Exercise description: Answer with a single number: the count of lines below that hold "Luteolin".
━━━━━━
  flavanone,2-oxoglutarate:oxygen oxidoreductase (dehydrating), rxn05095; EC 1.14.11.22; KEGG R07367
O2 + 2-Oxoglutarate + Pinocembrin => H2O + CO2 + Succinate + H+ + Chrysin
  flavanone,2-oxoglutarate:oxygen oxidoreductase (dehydrating), rxn07870; EC 1.14.11.22; KEGG R08081; MetaCyc RXN-8379
O2 + 2-Oxoglutarate + (2S)-Flavanone => H2O + CO2 + Succinate + Flavone
  flavanone,2-oxoglutarate:oxygen oxidoreductase (dehydrating), rxn15675; EC 1.14.11.22; KEGG R07367
O2 + 2-Oxoglutarate + Naringenin => H2O + CO2 + Succinate + H+ + Apigenin
  RXN-7686.c, rxn24378; EC 1.14.11.22; MetaCyc RXN-7686
O2 + 2-Oxoglutarate + FLAVANONES <=> H2O + CO2 + Succinate + Flavones
  flavanone,2-oxoglutarate:oxygen oxidoreductase (dehydrating), rxn24554; EC 1.14.11.22; MetaCyc RXN-8000; also called flavone synthase
O2 + 2-Oxoglutarate + Naringenin => H2O + CO2 + Succinate + H+ + Apigenin
  RXN-7686, rxn30920; EC 1.14.11.22; KEGG R02445; MetaCyc RXN-7686; Rhea 32755, 32756, 32757, 32758; also called flavanone,2-oxoglutarate:oxygen oxidoreductase (dehydrating); obsolete duplicate of rxn01768
O2 + 2-Oxoglutarate + Eriodictyol => H2O + CO2 + Succinate + H+ + Luteolin
  RXN-7687, rxn30921; EC 1.14.11.22, 1.14.20.5; KEGG R03590; MetaCyc RXN-7687; also called flavanone,2-oxoglutarate:oxygen oxidoreductase (dehydrating); obsolete duplicate of rxn02564
O2 + 2-Oxoglutarate + Taxifolin => H2O + CO2 + Succinate + Quercetin
  dihydroflavonol,2-oxoglutarate:oxygen oxidoreductase, rxn01559; EC 1.14.11.23; KEGG R02160; MetaCyc RXN-527; Rhea 61136, 61137, 61138, 61139
O2 + 2-Oxoglutarate + Aromadendrin => H2O + CO2 + Succinate + H+ + Luteolin
  dihydroflavonol,2-oxoglutarate:oxygen oxidoreductase, rxn02241; EC 1.14.11.23; KEGG R03126; MetaCyc RXN1F-93
O2 + 2-Oxoglutarate + Ampelopsin => H2O + CO2 + Succinate + H+ + Myricetin
  dihydroflavonol,2-oxoglutarate:oxygen oxidoreductase, rxn04394; EC 1.14.11.23, 1.14.20.6; KEGG R06539; MetaCyc RXN-8450; Rhea 61140, 61141, 61142, 61143
O2 + 2-Oxoglutarate + Dihydroflavonol => H2O + CO2 + Succinate + Flavonol
  dihydroflavonol,2-oxoglutarate:oxygen oxidoreductase, rxn05096; EC 1.14.11.23; KEGG R07368
O2 + 2-Oxoglutarate + Pinobanksin => H2O + CO2 + Succinate + H+ + Galangin
  dihydroflavonol,2-oxoglutarate:oxygen oxidoreductase, rxn07871; EC 1.14.11.23; KEGG R08082
O2 + 2-Oxoglutarate + Dihydroflavonols <=> H2O + CO2 + Succinate + H+ + Flavonols
  dihydroflavonol,2-oxoglutarate:oxygen oxidoreductase, rxn24553; EC 1.14.11.23; MetaCyc RXN-7999; also called flavonol synthase
O2 + 2-Oxoglutarate + Taxifolin => H2O + CO2 + Succinate + Quercetin
  RXN-527.r, rxn28308; EC 1.14.11.23; KEGG R02160; MetaCyc RXN-527; Rhea 61136, 61137, 61138, 61139; also called dihydroflavonol,2-oxoglutarate:oxygen oxidoreductase; obsolete duplicate of rxn01559
O2 + 2-Oxoglutarate + Dihydroflavonols <=> H2O + CO2 + Succinate + H+ + Flavonols
  RXN-7999.r, rxn28379; EC 1.14.11.23; MetaCyc RXN-7999; also called dihydroflavonol,2-oxoglutarate:oxygen oxidoreductase; flavonol synthase; obsolete duplicate of rxn24553
O2 + 2-Oxoglutarate + Aromadendrin => H2O + CO2 + Succinate + H+ + Kaempferol
  RXN1F-93.r, rxn28380; EC 1.14.11.23; KEGG R03126; MetaCyc RXN1F-93; Rhea 61132, 61133, 61134, 61135
O2 + 2-Oxoglutarate + 2'-Deoxymugineic acid => CO2 + Succinate + Mugineic acid
  2'-deoxymugineic acid,2-oxoglutarate:oxygen oxidoreductase(2-hydroxylating), rxn04966; EC 1.14.11.24; KEGG R07185; MetaCyc 1.14.11.24-RXN; Rhea 12200, 12201, 12202, 12203; also called 2'-deoxymugineic acid,2-oxoglutarate:oxygen; 2'-deoxymugineic acid,2-oxoglutarate:oxygen oxidoreductase (2-hydroxylating); 2'-deoxymugineic-acid 2'-dioxygenase; IDS3
O2 + 2-Oxoglutarate + Mugineic acid => CO2 + Succinate + 3-Epihydroxymugineic acid
  mugineic acid,2-oxoglutarate:oxygen oxidoreductase (3-hydroxylating), rxn04967; EC 1.14.11.25; KEGG R07186; MetaCyc RXN-7982; Rhea 14509, 14510, 14511, 14512; also called IDS2; mugineic-acid 3-dioxygenase
O2 + 2-Oxoglutarate + 2'-Deoxymugineic acid => CO2 + Succinate + 3-Epihydroxy-2'-deoxymugineic acid
  2'-deoxymugineic acid,2-oxoglutarate:oxygen oxidoreductase (3-hydroxylating), rxn04968; EC 1.14.11.25; KEGG R07187; MetaCyc RXN-7983; Rhea 20065, 20066, 20067, 20068; also called (3-hydroxylating); 2'-deoxymugineic acid,2-oxoglutarate:oxygen oxidoreductase; IDS2; mugineic acid,2-oxoglutarate:oxygen oxidoreductase (3-hydroxylating)
O2 + 2-Oxoglutarate + DAOC => CO2 + Succinate + Deacetylcephalosporin C
  R05229, rxn03544; EC 1.14.11.26; KEGG R05229; MetaCyc 1.14.11.26-RXN; Rhea 16805, 16806, 16807, 16808; also called 3'-methylcephem hydroxylase; DACS; DAOC hydroxylase; deacetoxycephalosporin C hydroxylase
O2 + 2-Oxoglutarate + Protein N6,N6-dimethyl-L-lysine <=> CO2 + Succinate + Formaldehyde + Protein N6-methyl-L-lysine
  protein-N6,N6-dimethyl-L-lysine,2-oxoglutarate:oxygen oxidoreductase, rxn16352; EC 1.14.11.27; KEGG R09510; MetaCyc RXN-8660; also called H3-K36-specific demethylase; JHDM1A; JmjC domain-containing histone demethylase 1A; [histone-H3]-lysine-36 demethylase; not balanced as written (MI:C:1/N:1/O:1|CI:-1)
O2 + 2-Oxoglutarate + Protein N6-methyl-L-lysine <=> CO2 + Succinate + Formaldehyde + Protein lysine
  protein-N6-methyl-L-lysine,2-oxoglutarate:oxygen oxidoreductase, rxn16353; EC 1.14.11.27; KEGG R09511
2 O2 + 2 2-Oxoglutarate + Protein N6,N6-dimethyl-L-lysine <=> 2 CO2 + 2 Succinate + 2 Formaldehyde + Protein-L-lysine
  [histone-H3]-lysine-36 demethylase, rxn23450; EC 1.14.11.27; MetaCyc RXN-13186
O2 + 2-Oxoglutarate + L-Proline => CO2 + Succinate + cis-3-Hydroxy-L-proline
  L-proline,2-oxoglutarate:oxygen oxidoreductase (3-hydroxylating), rxn16416; EC 1.14.11.28; KEGG R09572; MetaCyc 1.14.11.28-RXN; Rhea 20265, 20266, 20267, 20268
O2 + 2-Oxoglutarate + L-Proline => CO2 + Succinate + trans-L-3-Hydroxyproline
  L-proline,2-oxoglutarate:oxygen oxidoreductase (3-hydroxylating), rxn17064; EC 1.14.11.28; MetaCyc 1.14.11.28-RXN; also called P-3-H; proline 3-hydroxylase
━━━━━━
Result for this task: 2